Source data are available online for this figure.

Figure EV4. Depletion of BCAR4 impaired YAP‐dependent tumorigenesis

1. A, B

   Ki‐67 (A) and BrdU (B) staining was performed as indicated. Scale bars, 100 μm. The percentages of positive cells are summarized on the right (mean ± s.d., n = 3 biological replicates, Student's t‐test).

2. C

   Tumors excised from nude mice treated with scrambled LNA or BCAR4 LNA (25 mg/kg).

3. D

   Representative immunohistochemical images of LDHA are shown in the xenograft tumors. Scale bar, 200 μm.

4. E

   The relative intensities of LDHA immunohistochemical staining were quantified by Image‐pro plus 6.0 software (Media Cybernetics) (mean ± s.d., n = 3 biological replicates, Student's t‐test, n.s., no significant difference).

Figure 4. Depletion of BCAR4 impaired YAP‐dependent tumorigenesis

1. A–C

   Schematic illustration of LNA injection. 10 days after bearing breast tumors, nude mice were injected with scrambled LNA or BCAR4 LNA (25 mg/kg) every other day for three times (A). After 5 weeks, the tumors were excised and tumor weights (B) and bidimensional tumor measurements (C) were assessed (mean ± s.d., n = 5 tumor samples, Student's t‐test).

2. D

   Expression of BCAR4 was detected in the indicated xenograft tumors by quantitative PCR (mean ± s.d., n = 3 biological replicates, Student's t‐test).

3. E

   Representative immunohistochemical images of xenograft tumors are shown. Scale bar, 200 μm.

4. F–I

   The relative intensities of immunohistochemical staining (E) were quantified by Image‐pro plus 6.0 software (Media Cybernetics) (mean ± s.d., n = 3 biological replicates, Student's t‐test).
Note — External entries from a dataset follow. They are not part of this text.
IL4R, NAXE, NUDT5, ABHD8, RAB35, SLAMF1, RAB4A, TNFRSF9, KLK6, SMOC1, PABPC1, THAP11, FBN2, KITLG, RAB5A, AGMAT, SEZ6, SPINK2, ATP5MF, CSRP1, VASN, LAD1, FNDC11, AL117481, NRG1,
ITIH3, HBD, IL17D, PM20D2, IMPA1, SUSD2, NAPSA, DAAM2, ADAMTS2, CD300E, H3C8, CLIC5, PLA2G2A, KIF3B, BMPER, DBH, PEBP1, NECTIN2, SDC1, TOR1B, COLEC12, POFUT4, SVIP, RPS19, ADA2,
RBM44, GALNT4, SAR1A, GK, TDP2, HSPG2, GABRB2, CDCA8, RAP2C, CTSZ, VAMP5, MT3, HSPA1A, SFTPB, TAF6L, MAN2B2, GSTP1, CLEC18A, CPNE8, OLFM3, ARF4, MRAS, PLAA, PGAM4, MUC1,
CFB, CCL11, TXNL1, ASIP, COL18A1, FCGR3B, PGLS, HNRNPD, H2AC14, ATP6V1C1, CMTM4, RPS8, LHB, ACE, INKA1, AMELY, PGK1, OPCML, AVP, HJV, C1R, HBE1, USP14, NQO1, MMP3,
CXCL5, CTSS, VWA1, BTG2, MYH13, CNN2, IDUA, CCL4L2, BMP1, NOX3, SLC5A2, SLC5A8, CXCR4, WNT9A, SERPINA12, EHD4, SLIT1, SORL1, FGF2, CPA3, GP1BA, CST9L, IGFBP6, DLG3, USH2A,
APOL4, CHADL, CLCF1, MXRA5, SEPTIN11, CPNE6, PGAM2, SEMA4D, H2AZ2, SLC2A1, TNFSF13, STX7, C8B, CAP1, FBRS, CHI3L2, FAM151A, SPINK13, CHRD, GPIHBP1, IHH, CEP55, SH3GLB1, SDCBP, H4C15,
RPL37A, AMN, TNF, AKR1D1, PPFIBP2, TGFB1, EGFLAM, FN1, FTL, H3-4, ELN, LACRT, REG3A, FSTL3, C1QTNF1, DCTN2, C5, PACSIN2, MAN1A1, KRT74, PLEKHA7, CHMP5, DHRS2, CTSO, EIF6,
H3-3A, CSE1L, TRPV6, PPIAL4C, DEFB4B, ACOT2, ITGB3, DDB1, PMM2, NANS, PDZK1IP1, CPB1, PCK2, COL2A1, CCT6A, CLMP, EIF2A, IL26, PAH, GNAS, CTNND1, QDPR, PVR, FREM1, TMEM38A,
SEMG2, CTSV, RFTN1, CD40LG, IL5RA, BST2, PSMD12, CNTFR, TNFSF14, HLA-B, OXT, EMILIN1, RIMS2, SCN11A, FAU, SLC26A11, PRSS23, YARS1, CHMP2A, RPL28, AQP2, CPA5, RPS25, DYNC2H1, GNG7,
EPN3, KRT1, ETFA, PPP1R7, MSR1, H4C4, TGM1, MYO1B, COL6A1, SYAP1, IVL, POP1, FUCA1, ENPP1, GMPPB, PSMA2, GNB2, SLC25A1, PDGFA, PLSCR4, PRSS36, MYH9, KPNA3, CHD2, EDIL3,
ZBTB18, RPS4X, CBLC, LTA4H, TGM3, PDXP, THBS2, PEF1, SEMA3E, HSPB1, RHOG, CDH1, RPS26, CLIC1, IL22, CXCL12, CARMIL1, CP, NRG2, SOD2, KMO, ACTR2, MUC3A, CFTR, DNAJA1,
FKTN, RRAS2, SLC26A9, ADAMTS15, BLVRB, IRF6, SRSF2, RNASE2, GCNT1, TPRG1L, EPB41L2, PCDHGC3, DNAJA2, PPBP, XPC, LAMA2, STX2, DDX11, KIAA0319L, ERP29, COXFA4, RNASE4, GIP, LMNA, TNFSF12,
HPX, DPP6, LGALS8, PILRA, NAGLU, VPREB3, RAB34, ARHGAP23, UBN2, ADH6, H2BC18, TAGLN2, APOC3, SAT2, RBSN, SRP9, SELENOF, GBA1, TNFAIP6, H4C3, COL24A1, CCL17, GDF9, PGA3, PIGR,
FRK, DPYS, CCN2, MIEN1, CPPED1, KRT3, ANO6, MACROH2A2, KIT, CPA2, DPT, SLK, IAPP, CANX, PRDX6, CCL14, POSTN, CAT, EFTUD2, RPL23, MBD5, ECH1, CEP250, KCNMA1, STK24,
A2ML1, AKR1B1, GP5, VPS25, TMC8, NAPG, NUDT14, NTPCR, DLST, STMN1, SERPINE2, VAMP2, ITIH4, GPC6, ST3GAL4, VAT1, ITM2B, SMURF1, RPL14, PROS1, ABCC11, AAMP, CTSC, HUWE1, AHSA1,
SLC5A12, OLR1, IL17A, UCN, EGF, RRM2B, CPD, ACE2, IL1B, MGAM, MXRA8, FJX1, NYX, ADAMTS13, IL15RA, DERA, DCD, COL12A1, SCN10A, ITGA6, RPL22, LPO, EPHB4, SLC44A2, GGT6,
CRH, COL3A1, MTNAP1, SLF2, PIP, ADH5, DNPEP, DNHD1, SDF4, LPA, THNSL2, GRP, CD82, PKP1, CMPK1, RAB7A, FAM234A, LOX, MMP14, CD40, HLA-DMA, MINDY1, MINK1, SERPINE1, PPP2R1A,
WNT10A, ROBO2, H3C10, IL22RA2, ITGB1, SLC12A9, B3GNT8, ITM2A, ADAMTS20, ANGPT4, S100A6, PSG4, TIAM2, IL13, LDHA, ANGPTL6, IQGAP1, S100B, FAN1, H2BC8, FBLN2, MUC7, KCNG2, SNX29, GARS1,
GPRASP3, CKMT1A, MEGF8, LAMA3, SSR4, CYP4A11, CAPNS1, ATP8A1, GIPC2, BID, CACYBP, TMPRSS11D, STK11, ESAM, RPL9, PSMD14, H2AC17, CRIM1, COL15A1, PCSK6, GHITM, PATE2, FKBP5, VDAC2, ATP6V1D,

Figure 5. Clinical relevance of YAP‐BCAR4 axis in breast cancers

1. A, B

   Recurrence‐free survival analysis of BCAR4 status (A) or YAP status (B) alone was performed in breast cancer patients (n = 123, Gehan‐Breslow test).

2. C

   Recurrence‐free survival analysis of BCAR4 and YAP associated status were examined in breast cancer patients (n = 123, Gehan‐Breslow test).

3. D, E

   The expression of BCAR4 was positively correlated with that of YAP (D) and CYR61 (E) by the chi‐square test; R, correlation coefficient (n = 123 patient samples).

4. F

   The expression of YAP was positively correlated with that of CYR61 by the chi‐square test; R, correlation coefficient (n = 123 patient samples).

5. G

   The graphic illustration of YAP‐BCAR4/GLI2 signaling axis in glycolysis.